TASK DETAILS: A verbatim transcript of the lines below, starting at the first and ending with the one that holds "Subsystem of Plasmodium", is what should be produced.

===== TASK MATERIAL

Fatty Acid Metabolism in Plasmodium falciparum 3D7
Subsystem of Plasmodium falciparum 3D7_GCF_000002765.6.faa (wupeng1998/PEAR), a genome-scale metabolic model of Plasmodium falciparum 3D7. It holds 4 reactions and 16 genes.
The model file names no subsystems; reactions are grouped by the subsystem or pathway that their identifiers have in BiGG, VMH, KEGG or MetaCyc.

reaction | equation | compartment | EC | gene rule | PMID
Stearoyl CoA desaturase  n C180CoA   n C181CoA | H+ + NADPH + O2 + Stearoyl-CoA (n-C18:0CoA) → 2 H2O + NADP+ + Octadecenoyl-CoA (n-C18:1CoA) | cytosol | 1.14.19.1 | XP_001350386.1 and XP_001350717.1 and XP_001351669.1 | -
Linoleoyl-CoA hydrolase (18:2(9Z,12Z)) | H2O + Linoleic coenzyme A → CoA + H+ + Linoleic acid (all cis C18:2) n-6 | cytosol | 3.1.2.2 | - | -
Fatty acid  CoA ligase  tetradecenoate | ATP + CoA + Tetradecenoate (n-C14:1) → AMP + Diphosphate + Tetradecenoyl-CoA (n-C14:1CoA) | cytosol | 6.2.1.3 | XP_001348934.1 or XP_001349208.1 or XP_001349655.1 or XP_001349658.1 or XP_001350416.1 or XP_001350782.1 or XP_001350916.1 or XP_001351087.1 or XP_001351333.1 or XP_001351807.1 or XP_002809127.1 or XP_966049.1 or XP_966180.1 | -
Long-Chain-Fatty-Acid Coenzyme A Ligase | ATP + CoA + Dodecanoate (n-C12:0) → AMP + Dodecanoyl-CoA (n-C12:0CoA) + Diphosphate | cytosol | - | XP_001348934.1 or XP_001349208.1 or XP_001349655.1 or XP_001349658.1 or XP_001350416.1 or XP_001350782.1 or XP_001350916.1 or XP_001351087.1 or XP_001351333.1 or XP_001351807.1 or XP_002809127.1 or XP_966049.1 or XP_966180.1 | -

Genes: XP_001350386.1, XP_001350717.1, XP_001351669.1, XP_001348934.1, XP_001349208.1, XP_001349655.1, XP_001349658.1, XP_001350416.1, XP_001350782.1, XP_001350916.1, XP_001351087.1, XP_001351333.1, XP_001351807.1, XP_002809127.1, XP_966049.1, XP_966180.1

==========

OUTPUT FOR THIS TASK:
Fatty Acid Metabolism in Plasmodium falciparum 3D7
Subsystem of Plasmodium falciparum 3D7_GCF_000002765.6.faa (wupeng1998/PEAR), a genome-scale metabolic model of Plasmodium falciparum 3D7. It holds 4 reactions and 16 genes.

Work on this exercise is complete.